→ Task material
§

One subsystem of The Consensus Genome-Scale Metabolic Model of Yeast (hongzhonglu/digital_cell_course), a genome-scale metabolic model of Saccharomyces cerevisiae S288C: 11 reactions and 7 genes.

- chorismate + L-glutamine → 4-amino-4-deoxychorismate + L-glutamate in the cytoplasm. 4-amino-4-deoxychorismate synthase (EC 2.6.1.85), encoded by ABZ1 [YNR033W].
- 4-amino-4-deoxychorismate → 4-aminobenzoate + H+ + pyruvate in the cytoplasm. 4-aminobenzoate synthase (EC 4.1.3.38), encoded by ABZ2 [YMR289W].
- 7,8-dihydropteroate + ATP + L-glutamate → ADP + dihydrofolic acid + H+ + phosphate in the cytoplasm. dihydrofolate synthase (EC 6.3.2.12), encoded by FOL3 [YMR113W]. PMID 11731153. MetaNetX ID curated (PR #220)
- dihydrofolic acid + H+ + NADPH → NADP(+) + THF in the cytoplasm. dihydrofolate reductase (EC 1.5.1.3), encoded by DFR1 [YOR236W].
- 7,8-dihydroneopterin → 2-amino-6-(hydroxymethyl)-7,8-dihydropteridin-4-ol + glycolaldehyde in the mitochondrion. dihydroneopterin aldolase (EC 2.5.1.15, 2.7.6.3, 4.1.2.25), encoded by FOL1 [YNL256W].
- 2-amino-6-(hydroxymethyl)-7,8-dihydropteridin-4-ol + ATP → (2-amino-4-hydroxy-7,8-dihydropteridin-6-yl)methyl trihydrogen diphosphate + AMP + H+ in the mitochondrion. 2-amino-4-hydroxy-6-hydroxymethyldihydropteridine diphosphokinase (EC 2.5.1.15, 2.7.6.3, 4.1.2.25), encoded by FOL1 [YNL256W].
- (2-amino-4-hydroxy-7,8-dihydropteridin-6-yl)methyl trihydrogen diphosphate + 4-aminobenzoate → 7,8-dihydropteroate + diphosphate in the mitochondrion. dihydropteroate synthase (EC 2.5.1.15, 2.7.6.3, 4.1.2.25), encoded by FOL1 [YNL256W]. MetaNetX ID curated (PR #220)
- 2-amino-6-(hydroxymethyl)-7,8-dihydropteridin-4-ol + 4-aminobenzoate → 7,8-dihydropteroate + H2O in the mitochondrion. dihydropteroate synthase (EC 2.5.1.15, 2.7.6.3, 4.1.2.25), encoded by FOL1 [YNL256W]. MetaNetX ID curated (PR #220)
- GTP + H2O → 7,8-dihydroneopterin 3'-triphosphate + formate + H+ in the cytoplasm. GTP cyclohydrolase I (EC 3.5.4.16), encoded by FOL2 [YGR267C].
- 7,8-dihydroneopterin 3'-triphosphate + H2O → 7,8-dihydroneopterin 3'-phosphate + diphosphate + H+ in the cytoplasm. dihydroneopterin triphosphate pyrophosphatase, no gene assigned.
- 7,8-dihydroneopterin 3'-phosphate + H2O → 7,8-dihydroneopterin + phosphate in the cytoplasm. dihydroneopterin monophosphate dephosphorylase (EC 3.6.-.-), encoded by GET3 [YDL100C]. MetaNetX ID curated (PR #220)

Genes: FOL1, ABZ1, ABZ2, DFR1, FOL3, GET3, FOL2

Subsystem: Folate biosynthesis
# Cardiolipin Biosynthesis CL(11:0/13:0/a-15:0/22:0) (PW185405)

Organism: Homo sapiens
Category: Metabolic

## Summary
Cardiolipin (CL) is an important component of the inner mitochondrial membrane where it constitutes about 20% of the total lipid composition. It is essential for the optimal function of numerous enzymes that are involved in mitochondrial energy metabolism (Wikipedia). Cardiolipin biosynthesis occurs mainly in the mitochondria, but there also exists an alternative synthesis route for CDP-diacylglycerol that takes place in the endoplasmic reticulum. This second route may supplement this pathway. All membrane-localized enzymes are coloured dark green in the image. First, dihydroxyacetone phosphate (or glycerone phosphate) from glycolysis is used by the cytosolic enzyme glycerol-3-phosphate dehydrogenase [NAD(+)] to synthesize sn-glycerol 3-phosphate. Second, the mitochondrial outer membrane enzyme glycerol-3-phosphate acyltransferase esterifies an acyl-group to the sn-1 position of sn-glycerol 3-phosphate to form 1-acyl-sn-glycerol 3-phosphate (lysophosphatidic acid or LPA). Third, the enzyme 1-acyl-sn-glycerol-3-phosphate acyltransferase converts LPA into phosphatidic acid (PA or 1,2-diacyl-sn-glycerol 3-phosphate) by esterifying an acyl-group to the sn-2 position of the glycerol backbone. PA is then transferred to the inner mitochondrial membrane to continue cardiolipin synthesis. Fourth, magnesium-dependent phosphatidate cytidylyltransferase catalyzes the conversion of PA into CDP-diacylglycerol. Fifth, CDP-diacylglycerol--glycerol-3-phosphate 3-phosphatidyltransferase synthesizes phosphatidylglycerophosphate (PGP). Sixth, phosphatidylglycerophosphatase and protein-tyrosine phosphatase dephosphorylates PGP to form phosphatidylglycerol (PG). Last, cardiolipin synthase catalyzes the synthesis of cardiolipin by transferring a phosphatidyl group from a second CDP-diacylglycerol to PG. It requires a divalent metal cation cofactor.

## Reactions among these elements
1. Dihydroxyacetone phosphate + NADH => Glycerol 3-phosphate + NAD; catalysed by Glycerol-3-phosphate dehydrogenase [NAD(+)], cytoplasmic (GPD1)

## Proteins
Glycerol-3-phosphate dehydrogenase [NAD(+)], cytoplasmic (GPD1, P21695); 1-Acyl-sn-glycerol-3-phosphate acyltransferase epsilon (AGPAT5, Q9NUQ2); Phosphatidate cytidylyltransferase 2 (CDS2, O95674); CDP-diacylglycerol--glycerol-3-phosphate 3-phosphatidyltransferase, mitochondrial (PGS1, Q32NB8); Phosphatidylglycerophosphatase and protein-tyrosine phosphatase 1 (PTPMT1, Q8WUK0); Cardiolipin synthase (CRLS1, Q9UJA2); Glycerol-3-phosphate acyltransferase

## Genes in the diagram
GPAM

## Metabolites
Coenzyme A; Cytidine monophosphate; Cytidine triphosphate; Dihydroxyacetone phosphate; Glycerol 3-phosphate; Hydrogen Ion; NAD; NADH; PG(16:0/16:0); Phosphate; Pyrophosphate; Tridecanoyl-CoA; Undecanoyl-CoA; Water

## References
PMID 16678169, PMID 21173190, PMID 22409430, PMID 18238778, PMID 16460752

§

→ Problem to solve
An exact copy of the lines above between the line holding "Q9UJA2); Glycerol-3-phosphate acyltransferase" and the line holding "## References", inclusive, is the whole answer.

→ Output of the exercise
Glycerol-3-phosphate dehydrogenase [NAD(+)], cytoplasmic (GPD1, P21695); 1-Acyl-sn-glycerol-3-phosphate acyltransferase epsilon (AGPAT5, Q9NUQ2); Phosphatidate cytidylyltransferase 2 (CDS2, O95674); CDP-diacylglycerol--glycerol-3-phosphate 3-phosphatidyltransferase, mitochondrial (PGS1, Q32NB8); Phosphatidylglycerophosphatase and protein-tyrosine phosphatase 1 (PTPMT1, Q8WUK0); Cardiolipin synthase (CRLS1, Q9UJA2); Glycerol-3-phosphate acyltransferase

## Genes in the diagram
GPAM

## Metabolites
Coenzyme A; Cytidine monophosphate; Cytidine triphosphate; Dihydroxyacetone phosphate; Glycerol 3-phosphate; Hydrogen Ion; NAD; NADH; PG(16:0/16:0); Phosphate; Pyrophosphate; Tridecanoyl-CoA; Undecanoyl-CoA; Water

## References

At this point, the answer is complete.